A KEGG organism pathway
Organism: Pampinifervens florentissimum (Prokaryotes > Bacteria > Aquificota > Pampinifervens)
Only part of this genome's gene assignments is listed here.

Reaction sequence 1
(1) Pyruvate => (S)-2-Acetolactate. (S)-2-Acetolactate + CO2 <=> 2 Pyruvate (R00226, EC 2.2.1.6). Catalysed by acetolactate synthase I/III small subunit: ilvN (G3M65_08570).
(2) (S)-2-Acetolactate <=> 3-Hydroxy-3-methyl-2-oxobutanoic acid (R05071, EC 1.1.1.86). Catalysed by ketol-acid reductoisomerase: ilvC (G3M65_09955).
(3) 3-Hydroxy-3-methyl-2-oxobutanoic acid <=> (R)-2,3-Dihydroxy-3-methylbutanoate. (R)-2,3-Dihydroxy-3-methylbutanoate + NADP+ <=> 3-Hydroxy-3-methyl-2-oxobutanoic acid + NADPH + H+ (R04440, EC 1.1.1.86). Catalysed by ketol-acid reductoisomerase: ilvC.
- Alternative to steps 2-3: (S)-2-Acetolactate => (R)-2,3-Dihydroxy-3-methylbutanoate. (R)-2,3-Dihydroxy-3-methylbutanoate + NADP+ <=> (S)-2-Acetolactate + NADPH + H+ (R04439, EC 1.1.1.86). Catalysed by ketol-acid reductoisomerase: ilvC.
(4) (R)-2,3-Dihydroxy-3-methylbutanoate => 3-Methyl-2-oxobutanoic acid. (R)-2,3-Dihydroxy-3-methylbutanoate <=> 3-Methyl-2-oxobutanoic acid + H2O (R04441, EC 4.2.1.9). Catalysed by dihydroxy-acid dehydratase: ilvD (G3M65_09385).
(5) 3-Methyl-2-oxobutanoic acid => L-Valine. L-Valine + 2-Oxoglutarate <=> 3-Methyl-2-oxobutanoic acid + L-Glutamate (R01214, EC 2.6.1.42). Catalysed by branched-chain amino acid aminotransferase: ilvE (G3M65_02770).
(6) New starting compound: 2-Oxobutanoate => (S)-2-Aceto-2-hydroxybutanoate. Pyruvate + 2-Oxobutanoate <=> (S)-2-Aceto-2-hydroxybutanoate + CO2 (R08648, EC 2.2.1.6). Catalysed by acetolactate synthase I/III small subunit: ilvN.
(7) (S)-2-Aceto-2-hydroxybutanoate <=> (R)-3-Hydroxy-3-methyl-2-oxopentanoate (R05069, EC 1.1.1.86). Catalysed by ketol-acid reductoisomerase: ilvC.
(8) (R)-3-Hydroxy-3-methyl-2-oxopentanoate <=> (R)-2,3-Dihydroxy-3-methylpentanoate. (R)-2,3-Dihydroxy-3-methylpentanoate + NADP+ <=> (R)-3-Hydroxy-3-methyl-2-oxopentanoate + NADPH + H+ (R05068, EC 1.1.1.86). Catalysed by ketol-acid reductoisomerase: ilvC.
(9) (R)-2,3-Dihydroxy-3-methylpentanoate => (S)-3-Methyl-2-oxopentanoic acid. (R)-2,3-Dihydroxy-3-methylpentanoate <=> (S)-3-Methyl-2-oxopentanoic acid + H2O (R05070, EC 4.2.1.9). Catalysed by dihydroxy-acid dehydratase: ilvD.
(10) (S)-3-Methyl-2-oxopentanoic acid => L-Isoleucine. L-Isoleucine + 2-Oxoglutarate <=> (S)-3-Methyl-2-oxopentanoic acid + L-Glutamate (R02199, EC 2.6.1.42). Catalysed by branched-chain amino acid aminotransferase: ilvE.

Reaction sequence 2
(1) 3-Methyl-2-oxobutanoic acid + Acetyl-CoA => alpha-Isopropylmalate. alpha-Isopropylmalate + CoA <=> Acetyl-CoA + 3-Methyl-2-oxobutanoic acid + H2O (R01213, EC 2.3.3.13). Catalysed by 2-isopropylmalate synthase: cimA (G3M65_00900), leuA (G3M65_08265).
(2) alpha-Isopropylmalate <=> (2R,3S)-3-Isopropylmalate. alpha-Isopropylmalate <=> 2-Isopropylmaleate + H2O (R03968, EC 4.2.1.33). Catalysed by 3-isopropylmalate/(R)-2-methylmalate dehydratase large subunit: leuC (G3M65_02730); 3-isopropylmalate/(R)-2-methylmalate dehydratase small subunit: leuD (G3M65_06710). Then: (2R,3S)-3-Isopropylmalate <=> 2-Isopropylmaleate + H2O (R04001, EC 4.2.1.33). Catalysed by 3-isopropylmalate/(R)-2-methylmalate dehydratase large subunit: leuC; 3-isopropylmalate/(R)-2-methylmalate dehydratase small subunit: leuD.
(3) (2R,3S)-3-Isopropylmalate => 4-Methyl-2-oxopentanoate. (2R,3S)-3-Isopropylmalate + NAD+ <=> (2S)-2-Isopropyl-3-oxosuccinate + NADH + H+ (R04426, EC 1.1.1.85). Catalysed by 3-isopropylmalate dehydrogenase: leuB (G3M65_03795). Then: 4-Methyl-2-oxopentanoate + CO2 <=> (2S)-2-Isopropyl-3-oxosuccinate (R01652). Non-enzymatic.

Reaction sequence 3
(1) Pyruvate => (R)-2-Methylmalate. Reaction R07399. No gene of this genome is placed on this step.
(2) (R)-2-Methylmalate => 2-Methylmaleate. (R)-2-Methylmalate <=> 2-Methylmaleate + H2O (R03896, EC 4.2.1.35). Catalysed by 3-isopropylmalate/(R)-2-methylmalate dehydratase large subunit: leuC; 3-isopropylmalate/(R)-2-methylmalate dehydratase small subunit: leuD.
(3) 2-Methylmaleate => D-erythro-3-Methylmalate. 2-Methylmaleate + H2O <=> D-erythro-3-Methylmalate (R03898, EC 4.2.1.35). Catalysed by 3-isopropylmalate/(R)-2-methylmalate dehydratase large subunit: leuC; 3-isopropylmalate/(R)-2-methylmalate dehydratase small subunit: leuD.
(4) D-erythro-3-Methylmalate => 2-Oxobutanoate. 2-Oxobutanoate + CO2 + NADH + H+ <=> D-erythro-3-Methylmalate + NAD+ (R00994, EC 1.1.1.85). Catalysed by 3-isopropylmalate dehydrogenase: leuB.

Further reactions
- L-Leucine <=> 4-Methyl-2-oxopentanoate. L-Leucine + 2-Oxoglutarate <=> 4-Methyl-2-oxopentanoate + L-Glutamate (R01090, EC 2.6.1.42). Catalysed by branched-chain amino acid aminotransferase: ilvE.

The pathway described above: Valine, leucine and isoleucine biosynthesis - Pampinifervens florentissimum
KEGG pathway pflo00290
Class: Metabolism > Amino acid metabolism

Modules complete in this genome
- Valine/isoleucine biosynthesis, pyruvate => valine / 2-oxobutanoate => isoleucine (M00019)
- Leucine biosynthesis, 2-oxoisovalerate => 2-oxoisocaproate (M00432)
■ ■ ■ ■
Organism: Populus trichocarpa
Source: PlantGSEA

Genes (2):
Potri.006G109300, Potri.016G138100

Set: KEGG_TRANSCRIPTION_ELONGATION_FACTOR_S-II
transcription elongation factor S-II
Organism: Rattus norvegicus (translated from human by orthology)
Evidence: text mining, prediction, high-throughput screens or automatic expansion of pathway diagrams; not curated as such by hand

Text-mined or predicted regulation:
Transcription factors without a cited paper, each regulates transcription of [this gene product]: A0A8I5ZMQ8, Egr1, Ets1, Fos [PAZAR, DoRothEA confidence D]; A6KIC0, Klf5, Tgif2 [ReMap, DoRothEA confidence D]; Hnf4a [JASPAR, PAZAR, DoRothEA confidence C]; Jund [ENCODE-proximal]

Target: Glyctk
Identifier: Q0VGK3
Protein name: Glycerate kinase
■ ■ ■ ■
◆ WORK TO COMPLETE: All lines of the material that contain the string "ilvD" are to be copied.

◆ SOLUTION TO THIS PROBLEM:
(4) (R)-2,3-Dihydroxy-3-methylbutanoate => 3-Methyl-2-oxobutanoic acid. (R)-2,3-Dihydroxy-3-methylbutanoate <=> 3-Methyl-2-oxobutanoic acid + H2O (R04441, EC 4.2.1.9). Catalysed by dihydroxy-acid dehydratase: ilvD (G3M65_09385).
(9) (R)-2,3-Dihydroxy-3-methylpentanoate => (S)-3-Methyl-2-oxopentanoic acid. (R)-2,3-Dihydroxy-3-methylpentanoate <=> (S)-3-Methyl-2-oxopentanoic acid + H2O (R05070, EC 4.2.1.9). Catalysed by dihydroxy-acid dehydratase: ilvD.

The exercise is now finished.